Saint Simeon of Trier (or Simeon of Syracuse), also written as Symeon (Ὁ Ὅσιος Συμεὼν ὁ Πεντάγλωσσος ὁ Σιναΐτης, San Simeuni di Saraùsa), was a monk and recluse who died in Germany in 1035. He is venerated as a saint in the Eastern Orthodox Church with his feast day on 1 May, as well as in the Catholic Church, particularly in Germany.

==Life==
Simeon was born in the late 10th century in Syracuse, Sicily, to a Greek father and a Calabrian mother, during the period of Arab rule of the island. His father, who had been a soldier of the Byzantine army, sent him to Constantinople when he was seven years old to learn to read and write their native Greek language. As he grew older, Symeon decided to lead a life of religion, so he set out on a pilgrimage to the Church of the Holy Sepulchre in Jerusalem. Afterwards, for seven years, he became a guide, leading pilgrims to the holy places, before tiring of this life and preferring instead to live as a recluse.

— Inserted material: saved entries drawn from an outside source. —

Toluene degradation in Mycobacterium smegmatis (strain ATCC 700084 / mc(2)155)
Subsystem of Path2Models BMID000000141548, a genome-scale metabolic model of Mycobacterium smegmatis (strain ATCC 700084 / mc(2)155). It holds 16 reactions and 21 genes.
The model assigns no subsystems; reactions are grouped by the KEGG pathway of their KEGG reaction. Arrows are two-way because the pipeline did not curate directions.

1. 4-Methylmuconolactone lyase (decyclizing), EC 5.5.1.1, 5.5.1.7
   H(+) + 3-methyl-cis,cis-muconate <-> 4-carboxylatomethyl-4-methylbut-2-en-1,4-olide(1-)  (intracellular)
   Genes: MSMEG_1910

2. 4-Methylcatechol:oxygen 1,2-oxidoreductase(decyclizing), EC 1.13.11.1
   2 H(+) + 3-methyl-cis,cis-muconate <-> dioxygen + 4-methylcatechol  (intracellular)
   Genes: MSMEG_1911

3. R07665, EC 1.14.13.-
   H2O + 3-hydroxybenzyl alcohol + NAD(+) <-> H(+) + NADH(2-) + 3-phenylphenol + dioxygen  (intracellular)
   Genes: MSMEG_1162 or MSMEG_2842 or MSMEG_2843 or MSMEG_4085 or MSMEG_4086 or MSMEG_4091 or MSMEG_4096 or MSMEG_4371 or MSMEG_4451 or MSMEG_4590 or MSMEG_4638 or MSMEG_6641

4. 3-hydroxybenzaldehyde:NAD+ oxidoreductase, EC 1.2.1.28, 1.2.1.64
   H2O + 3-hydroxybenzaldehyde + NAD(+) <-> H(+) + H(+) + NADH(2-) + 3-hydroxybenzoate  (intracellular)
   Genes: MSMEG_4165

5. 3-hydroxybenzaldehyde:NADP+ oxidoreductase, EC 1.2.1.7
   H2O + 3-hydroxybenzaldehyde + NADP(+) <-> 2 H(+) + NADPH + 3-hydroxybenzoate  (intracellular)
   Genes: MSMEG_4165

6. Benzaldehyde:NAD+ oxidoreductase, EC 1.17.1.4, 1.2.1.21, 1.2.1.24, 1.2.1.28, 1.2.1.29, 1.2.1.3, 1.2.1.36, 1.2.1.39, 1.2.1.5, 1.2.1.64, 1.5.1.12
   H2O + benzaldehyde + NAD(+) <-> 2 H(+) + NADH(2-) + benzoate  (intracellular)
   Genes: MSMEG_4165

7. benzaldehyde:NADP+ oxidoreductase, EC 1.2.1.28, 1.2.1.5, 1.2.1.7
   H2O + benzaldehyde + NADP(+) <-> 2 H(+) + benzoate + NADPH  (intracellular)
   Genes: MSMEG_4165

8. Aromatic alcohol:NAD+ oxidoreductase, EC 1.1.1.1, 1.1.1.245, 1.1.1.90
   H(+) + NADH(2-) + benzaldehyde <-> benzyl alcohol + NAD(+)  (intracellular)
   Genes: MSMEG_2034 or MSMEG_4039

9. 4-hydroxybenzaldehyde:NAD+ oxidoreductase, EC 1.17.1.4, 1.2.1.28, 1.2.1.64, 1.2.1.67
   H2O + 4-hydroxybenzaldehyde + NAD(+) <-> 2 H(+) + NADH(2-) + 4-hydroxybenzoate  (intracellular)
   Genes: MSMEG_4165

10. 4-Hydroxybenzaldehyde:NADP+ oxidoreductase, EC 1.2.1.-, 1.2.1.64, 1.2.1.7
   H2O + NADP(+) + 4-hydroxybenzaldehyde <-> 2 H(+) + 4-hydroxybenzoate + NADPH  (intracellular)
   Genes: MSMEG_4165

11. maleylacetate reductase, EC 1.3.1.32
   H(+) + NADH(2-) + 2-chloro-5-methyl-maleylacetate <-> H(+) + 5-Methylmaleylacetate + Cl(-) + NAD(+)  (intracellular)
   Genes: MSMEG_6712

12. maleylacetate reductase, EC 1.3.1.32
   H(+) + NADH(2-) + 5-Methylmaleylacetate <-> 2-Methyl-3-oxoadipate + NAD(+)  (intracellular)
   Genes: MSMEG_6712

13. R07663, EC 1.14.13.-
   dioxygen + toluene-4-sulfonate <-> sulfate + 4-methylphenol  (intracellular)
   Genes: MSMEG_1162 or MSMEG_2842 or MSMEG_2843 or MSMEG_4085 or MSMEG_4086 or MSMEG_4091 or MSMEG_4096 or MSMEG_4371 or MSMEG_4451 or MSMEG_4590 or MSMEG_4638 or MSMEG_6641

14. dienelactone hydrolase, EC 3.1.1.45
   H2O + 3-Chloro-2-methyldienelactone <-> H(+) + 3-chloro-2-methyl-maleylacetate  (intracellular)
   Genes: MSMEG_2444 or MSMEG_2669 or MSMEG_3558

15. dienelactone hydrolase, EC 3.1.1.-, 3.1.1.45
   H2O + 2-chloro-5-methyl-dienelactone <-> H(+) + 2-chloro-5-methyl-maleylacetate  (intracellular)
   Genes: MSMEG_2444 or MSMEG_2669 or MSMEG_3558

16. muconate cycloisomerase, EC 5.5.1.1
   H(+) + 3-methyl-cis,cis-muconate <-> 4-carboxylatomethyl-3-methylbut-2-en-1,4-olide(1-)  (intracellular)
   Genes: MSMEG_1910
# Cardiolipin Biosynthesis CL(14:0/a-15:0/i-15:0/i-17:0) (SMP0299773)

Organism: Mus musculus
Category: Metabolite Pathway / Metabolic

## Summary
Cardiolipin (CL) is an important component of the inner mitochondrial membrane where it constitutes about 20% of the total lipid composition. It is essential for the optimal function of numerous enzymes that are involved in mitochondrial energy metabolism (Wikipedia). Cardiolipin biosynthesis occurs mainly in the mitochondria, but there also exists an alternative synthesis route for CDP-diacylglycerol that takes place in the endoplasmic reticulum. This second route may supplement this pathway. All membrane-localized enzymes are coloured dark green in the image. First, dihydroxyacetone phosphate (or glycerone phosphate) from glycolysis is used by the cytosolic enzyme glycerol-3-phosphate dehydrogenase [NAD(+)] to synthesize sn-glycerol 3-phosphate. Second, the mitochondrial outer membrane enzyme glycerol-3-phosphate acyltransferase esterifies an acyl-group to the sn-1 position of sn-glycerol 3-phosphate to form 1-acyl-sn-glycerol 3-phosphate (lysophosphatidic acid or LPA). Third, the enzyme 1-acyl-sn-glycerol-3-phosphate acyltransferase converts LPA into phosphatidic acid (PA or 1,2-diacyl-sn-glycerol 3-phosphate) by esterifying an acyl-group to the sn-2 position of the glycerol backbone. PA is then transferred to the inner mitochondrial membrane to continue cardiolipin synthesis. Fourth, magnesium-dependent phosphatidate cytidylyltransferase catalyzes the conversion of PA into CDP-diacylglycerol. Fifth, CDP-diacylglycerol--glycerol-3-phosphate 3-phosphatidyltransferase synthesizes phosphatidylglycerophosphate (PGP). Sixth, phosphatidylglycerophosphatase and protein-tyrosine phosphatase dephosphorylates PGP to form phosphatidylglycerol (PG). Last, cardiolipin synthase catalyzes the synthesis of cardiolipin by transferring a phosphatidyl group from a second CDP-diacylglycerol to PG. It requires a divalent metal cation cofactor.

## Reactions among these elements
1. Dihydroxyacetone phosphate + NADH => Glycerol 3-phosphate + NAD; catalyst: Glycerol-3-phosphate dehydrogenase [NAD(+)], cytoplasmic (Gpd1)
2. CDP-DG(14:0/18:1(9Z)) + Glycerol 3-phosphate => PGP(14:0/18:1(9Z)) + Cytidine monophosphate; catalyst: CDP-diacylglycerol--glycerol-3-phosphate 3-phosphatidyltransferase, mitochondrial
3. Tetradecanoyl-CoA  + Glycerol 3-phosphate => Coenzyme A + LysoPA(14:0/0:0); catalyst: Glycerol-3-phosphate acyltransferase (Gpam), glycerol-3-phosphate acyltransferase
4. LysoPA(14:0/0:0) + Oleoyl-CoA => Coenzyme A + PA(14:0/18:1(9Z)); catalyst: 1-Acyl-sn-glycerol-3-phosphate acyltransferase epsilon

## Proteins
Glycerol-3-phosphate dehydrogenase [NAD(+)], cytoplasmic (Gpd1, P13707); Glycerol-3-phosphate dehydrogenase [NAD(+)], cytoplasmic (Gpd1, Q5DTS5); 1-Acyl-sn-glycerol-3-phosphate acyltransferase epsilon (Agpat5, Q9D1E8); 1-acyl-sn-glycerol-3-phosphate acyltransferase epsilon (Agpat5, Q8CGN6); Phosphatidate cytidylyltransferase 2 (Cds2, Q99L43); Phosphatidate cytidylyltransferase 2 (Cds2, Q6NSU1); CDP-diacylglycerol--glycerol-3-phosphate 3-phosphatidyltransferase, mitochondrial (Pgs1, Q8BHF7); CDP-diacylglycerol--glycerol-3-phosphate 3-phosphatidyltransferase, mitochondrial (Pgs1, Q8R4R7); Phosphatidylglycerophosphatase and protein-tyrosine phosphatase 1 (Ptpmt1, Q66GT5); Phosphatidylglycerophosphatase and protein-tyrosine phosphatase 1 (Ptpmt1, Q9D622); Glycerol-3-phosphate acyltransferase; Cardiolipin synthase

## Genes in the diagram
Gpam, Crls1

## Metabolites
CDP-DG(14:0/18:1(9Z)); Coenzyme A; Cytidine monophosphate; Cytidine triphosphate; Dihydroxyacetone phosphate; Glycerol 3-phosphate; Hydrogen Ion; LysoPA(14:0/0:0); NAD; NADH; Oleoyl-CoA; PA(14:0/18:1(9Z)); PG(16:0/16:0); PGP(14:0/18:1(9Z)); Phosphate; Pyrophosphate; Tetradecanoyl-CoA ; Water

## References
PMID 3027100, PMID 3755721, PMID 3015943, PMID 1721057, PMID 16682971, PMID 16141072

Having heard of a holy recluse who lived in a tower on the bank of the Jordan River, Simeon went to work as his servant, living in the lower room of the tower, while learning from his new master how to practise the life of a recluse. Forced to depart, he realised after reading and re-reading the Lives of the Fathers (Vitae patrum), that in order to become a recluse he should train for a time in a monastery. As a result, he entered the Monastery of the Virgin Mary in Bethlehem and became a monk. After two years there, he transferred to the famed Saint Catherine's Monastery on Mount Sinai in Egypt. While he was a member of that community, he was ordained as a deacon.

After serving the brethren for some years there, Simeon gained the abbot's permission to depart to live as a hermit, settling alone in a small cave on the shore of the Red Sea. A monk from the monastery brought him bread every Sunday, but after two years, being disturbed by passing sailors and seeing how worn out the monk who brought his food had become, he decided to return to the monastery. On the orders of his abbot he then restored a ruined monastery on the peak of Mount Sinai, but upon his return he still conceived a desire to live as a hermit, so he absconded and found a spot in the desert. The abbot soon discovered him, and called him back to the monastery.

In 1026 the abbot sent Simeon to Rouen in France on monastery business with Richard II, Duke of Normandy. He duly set out, but while travelling down the Nile his boat was attacked by pirates, who butchered the crew. Simeon barely escaped with his life, diving into the water. When he swam ashore he had no idea whether the people in the little village he reached were Christian or not, because he was unable to communicate with them in any of the languages he spoke (namely Coptic, Syrian, Arabic, Greek and Latin).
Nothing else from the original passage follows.